2017-06-14 19:28:39 | ブログ短編

「ここのケーキ、美味(おい)しいねぇ」
 陽子(ようこ)はケーキをひとくち食べて幸(しあわ)せな気分(きぶん)になった。
 政夫(まさお)は陽子の笑顔を見るのが好きだった。だから、美味しいお店を見つけると、それを口実(こうじつ)に陽子を連れ出していた。彼女とは学生のときからの付き合いで、初めて会ったときから恋(こい)に落ちてしまった。陽子の方は、そんなことまったく気づいてはいなかったが…。
 陽子はケーキを食べ終わると、「ねえ、何か話があるって言ってたけど。なに?」
「それがね。あの…」政夫は今日こそ、告白(こくはく)しようと決心(けっしん)していたが…。

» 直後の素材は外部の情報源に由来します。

Silenced gene: FLNC
Species: Homo sapiens
Database: CM4AI KOLF21J CRISPRi Gene Perturbation Atlas, Harmonizome

Up-regulated genes (241):
AK3 FAM221B CCDC27 CLEC18A GOLGA8M SEC61A2 CDCA8 OR52H1 CDX4 WDR64 GRAP DRC7 OR1L6 HMX1 ANKS4B FAM89B EXOC3L1 SIGLEC10 PCYT2 CCDC116 S100B ZNF843 GNA15 CTAG2 NOTUM
GBP6 PEX11A UBE2G2 CASP4 CLDN2 MAN2A2 KCNK3 ACOD1 FMO1 NTRK1 INPP5B FCGR2A KIAA0825 SFTA2 EPHA10 AOC1 CD80 BCL2A1 CCN3 KCNA2 SCN10A ARL14EPL PGM1 NGB OPALIN
ANKRD22 PTPN22 P2RX1 DNAAF19 GPR52 SLC30A8 MS4A13 OTOF PASD1 HAP1 KATNIP LGALS2 ZAR1 TEX53 SLC28A3 TGM1 SLC7A9 C1orf74 POF1B PCDHGB3 SMIM38 HSPB9 TMIGD3 C13orf46 SLC22A14
GLP2R DPPA3 TCEA3 TCN1 RPH3A DBH CYP2C19 C16orf86 PLEKHG7 SPMIP9 DUSP23 GRIN2A RGPD4 TNFSF10 CP FNDC1 NIM1K CNTNAP4 MPO GPR151 ABRA ARHGAP36 GOLGA8T C1orf174 A3GALT2
ESR1 CDA GABRA4 MRLN MAGIX ERMN KIFC1 ROBO4 MANBA GOLGA6A CTRC FCMR ANGPTL8 TTR PPEF1 IL23A AHSG GLT1D1 ATP5MK TNNI2 MARCOL SLC15A2 HCAR1 EDAR MMP13
GATA5 TMPPE TMIE OLAH FRS3 XPNPEP2 SGCG SIPA1L2 KLK7 CPB2 MAPK10 EIF2S3B B4GALNT3 PDCD1 SPDYE4 SIX6 FOXI2 MLN SLC5A9 PPP2CB GUCY2D CIDEA SHISA7 ADGRA1 UNC13C
LCN2 MRPS5 FER1L5 TNIP3 PDZD9 CPEB3 TM4SF20 GYPE TBX1 KIF19 GTF2A1 CCNA1 ZAP70 RNF217 ZNF593OS FGD2 OR8D4 HBG2 DIABLO AKR7L PLN MRGBP AQP6 TYR LOC124901449
MUC20 ISLR2 ZHX2 SIGLEC9 ZNF780B SYTL4 SLC22A6 TNFRSF17 ISYNA1 FAM76B XRCC4 ADCY4 CCDC86 DEFB131B SMARCA4 HPX TBC1D32 PROP1 SEZ6L FOXA3 ELAVL4 ARSF ABCA3 SASH3 TUBA4B
ABCB1 SYCP2 CLEC4D EGR3 WSB1 UBL5 MKRN3 NSG2 CCR9 FAM167A EIF2S2 GNRH1 GCNT4 GOSR2 BTNL3 MAP3K7CL SPMAP1 IHH RBM24 CSNK2A3 LRRN4 GPR22 SLC17A3 PLPPR2 ALOX15B
BTG4 CEP72 PMP2 IGIP GBX2 WFDC6 PCDHB10 ALOX15 PCDHB8 FBLN5 GREM1 GJB1 AFP ITGB3 PAX2 ARRDC1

「私もね、田中(たなか)君に言わなきゃいけないことがあるんだ」陽子は改(あらた)まって切り出した。
「私ね、来月(らいげつ)からパリに行くの。向こうで、本格的(ほんかくてき)にパティシエの修業(しゅぎょう)をしようと思って。今のお店の店長ね、若いころパリで修業してて。知り合いのパティシエを紹介(しょうかい)してもらったの。その人のお店で働(はたら)けることになっちゃったんだ」
「えっ、そうなの…」政夫は、頭の中がまっ白になった。
「最低(さいてい)でも四、五年は頑張(がんば)ろうと思って。だから、美味しいもの倶楽部(くらぶ)はお休みさせて下さい。また日本に戻ってきたら復帰(ふっき)するから、お願い」陽子は手を合わせた。
「そうか…。陽子の夢だったもんな…。よかったじゃないか、頑張ってこいよ!」
「うん、ありがとうね。あっ、私が戻ってくるまでに、ちゃんと部員増(ふ)やしといてよね」
<つぶやき>彼女の夢を叶(かな)えるため、男はじっと我慢(がまん)するのです。つらいっす、ほんとに。